Korsgaard S, Noring U, Povlsen U J, Gerlach J
Clin Neuropharmacol. 1986;9(1):52-7. doi: 10.1097/00002826-198602000-00005.
Serotonin (5-HT) has been proposed to exert an inhibitory effect on central dopamine activity, so increased brain 5-HT would be expected to reduce tardive dyskinesia (TD). Therefore a new antidepressant, a selective 5-HT uptake inhibitor, citalopram, was evaluated in 13 psychiatric patients with TD, 11 of whom also had neuroleptic-induced parkinsonism. Drug effects during active treatment (20-40 mg/day for 3 weeks) and pre- and posttreatment placebo periods were scored blindly from videotapes recorded weekly. TD, parkinsonism, and eyeblinking rates were unchanged. Psychiatric symptoms showed no significant changes, and no side effects were reported. The data suggest that increasing 5-HT activity by 5-HT uptake inhibitors has no significant beneficial effect in TD, but citalopram may be advantageous in the treatment of depressed patients who also have TD, as this drug does not aggravate TD as do tricyclic antidepressants.
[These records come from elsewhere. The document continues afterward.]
One subsystem of AGORA2 Staphylococcus epidermidis NIH06004, a genome-scale metabolic model of Staphylococcus epidermidis NIH06004, version 2.01: 6 reactions and 10 genes.

1. 2-hydroxyglutarate dehydrogenase, EC 1.1.99.2
   2-Oxoglutarate + H+ + NADH ⇌ 2-hydroxyglutarate + NAD+  (cytosol)
   Genes: WP_002504915.1

2. acetolactate decarboxylase, EC 4.1.1.5
   (S)-2-Acetolactate + H+ → (R)-Acetoin + CO2  (cytosol)
   Genes: budA [WP_001830626.1] or HMPREF1389_RS10515

3. acetoin dehydrogenase complex, EC 2.3.1.190
   (R)-Acetoin + CoA + NAD+ ⇌ Acetaldehyde + Acetyl-CoA + H+ + NADH  (cytosol)
   Genes: HMPREF1389_RS09755 and HMPREF1389_RS09750 and HMPREF1389_RS09745 and HMPREF1389_RS09740

4. R R butanediol dehydrogenase, EC 1.1.1.4
   R R 2 3 Butanediol + NAD+ ⇌ (R)-Acetoin + H+ + NADH  (cytosol)
   Genes: HMPREF1389_RS10045

5. acyl-CoA dehydrogenase (butanoyl-CoA), EC 1.3.8.1
   crotonoyl-CoA(4-) + H+ + NADH ⇌ Butanoyl-CoA + NAD+  (cytosol)
   Genes: HMPREF1389_RS11795

6. (S,S)-Butane-2,3-diol:NAD+ oxidoreductase, EC 1.1.1.76
   (S,S)-2,3-Butanediol + NAD+ ⇌ (S)-Acetoin + H+ + NADH  (cytosol)
   Genes: HMPREF1389_RS09495

Genes: WP_002504915.1, budA, HMPREF1389_RS10515, HMPREF1389_RS11795, HMPREF1389_RS09755, HMPREF1389_RS09750, HMPREF1389_RS09745, HMPREF1389_RS09740, HMPREF1389_RS10045, HMPREF1389_RS09495

Subsystem: Butanoate metabolism
MetaCyc:polyisoprenoid biosynthesis in an organism or community that the file does not name
Subsystem of Model Exported from COBRA Toolbox (emilpaulitz/PCM), a genome-scale metabolic model of an organism or community that the file does not name. It holds 7 reactions and 8 genes.

1. (2E,6E)-farnesyl diphosphate synthase (FPPS_h_EXP_1), EC 2.5.1.10
   [PR0101] Isopentenyl_diphosphate + Geranyl_diphosphate + 18.2868 prot_G00676 -> Diphosphate, Pyrophosphate + [PR010301] trans_trans-Farnesyl_diphosphate  (chloroplast)
   Genes: ATTsu_0_3G23620
   Rhea 19361, 19362; KEGG R02003; MetaNetX MNXR198625

2. (2E,6E)-farnesyl diphosphate synthase (FPPS_h_EXP_2), EC 2.5.1.10
   [PR0101] Isopentenyl_diphosphate + Geranyl_diphosphate + 18.233 prot_G00657 -> Diphosphate, Pyrophosphate + [PR010301] trans_trans-Farnesyl_diphosphate  (chloroplast)
   Genes: ATTsu_0_3G23650
   Rhea 19361, 19362; KEGG R02003; MetaNetX MNXR198625

3. (2E,6E)-farnesyl diphosphate synthase (FPPS_h_EXP_3), EC 2.5.1.10
   [PR0101] Isopentenyl_diphosphate + Geranyl_diphosphate + 18.3294 prot_G00767 -> Diphosphate, Pyrophosphate + [PR010301] trans_trans-Farnesyl_diphosphate  (chloroplast)
   Genes: ATTsu_0_3G23670
   Rhea 19361, 19362; KEGG R02003; MetaNetX MNXR198625

4. (2E,6E)-farnesyl diphosphate synthase (FPPS_h_EXP_4), EC 2.5.1.10
   [PR0101] Isopentenyl_diphosphate + Geranyl_diphosphate + 18.1616 prot_G00667 -> Diphosphate, Pyrophosphate + [PR010301] trans_trans-Farnesyl_diphosphate  (chloroplast)
   Genes: ATTsu_0_3G38330
   Rhea 19361, 19362; KEGG R02003; MetaNetX MNXR198625

5. (2E,6E)-farnesyl diphosphate synthase (FPPS_h_EXP_5), EC 2.5.1.10
   [PR0101] Isopentenyl_diphosphate + Geranyl_diphosphate + 18.3543 prot_G00660 -> Diphosphate, Pyrophosphate + [PR010301] trans_trans-Farnesyl_diphosphate  (chloroplast)
   Genes: ATTsu_0_3G39100
   Rhea 19361, 19362; KEGG R02003; MetaNetX MNXR198625

6. (2E,6E)-farnesyl diphosphate synthase (FPPS_h_EXP_6), EC 2.5.1.10
   [PR0101] Isopentenyl_diphosphate + Geranyl_diphosphate + 17.5828 prot_G00480 + 16.606 prot_G01142 -> Diphosphate, Pyrophosphate + [PR010301] trans_trans-Farnesyl_diphosphate  (chloroplast)
   Genes: ATTsu_0_2G18590 and ATTsu_0_4G45680
   Rhea 19361, 19362; KEGG R02003; MetaNetX MNXR198625

7. (2E,6E)-farnesyl diphosphate synthase (FPPS_h_EXP_7), EC 2.5.1.10
   [PR0101] Isopentenyl_diphosphate + Geranyl_diphosphate + 18.9711 prot_G01116 + 16.606 prot_G01142 -> Diphosphate, Pyrophosphate + [PR010301] trans_trans-Farnesyl_diphosphate  (chloroplast)
   Genes: ATTsu_0_4G44060 and ATTsu_0_4G45680
   Rhea 19361, 19362; KEGG R02003; MetaNetX MNXR198625

Genes: ATTsu_0_3G23620, ATTsu_0_3G23650, ATTsu_0_3G23670, ATTsu_0_3G38330, ATTsu_0_3G39100, ATTsu_0_2G18590, ATTsu_0_4G45680, ATTsu_0_4G44060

血清素(5-羟色胺,5-HT)被认为对中枢多巴胺活性具有抑制作用,因此预计脑内5-HT增加会减轻迟发性运动障碍(TD)。为此,对一种新型抗抑郁药——选择性5-HT摄取抑制剂西酞普兰进行了评估,受试对象为13例患有TD的精神科患者,其中11例还伴有抗精神病药所致帕金森综合征。根据每周录制的录像带,在积极治疗期间(20 - 40毫克/天,持续3周)以及治疗前和治疗后的安慰剂阶段,对药物效果进行盲法评分。TD、帕金森综合征和眨眼率均未改变。精神症状无显著变化,且未报告有副作用。数据表明,通过5-HT摄取抑制剂增加5-HT活性对TD无显著有益作用,但西酞普兰在治疗同时患有TD的抑郁症患者时可能具有优势,因为该药不像三环类抗抑郁药那样会加重TD。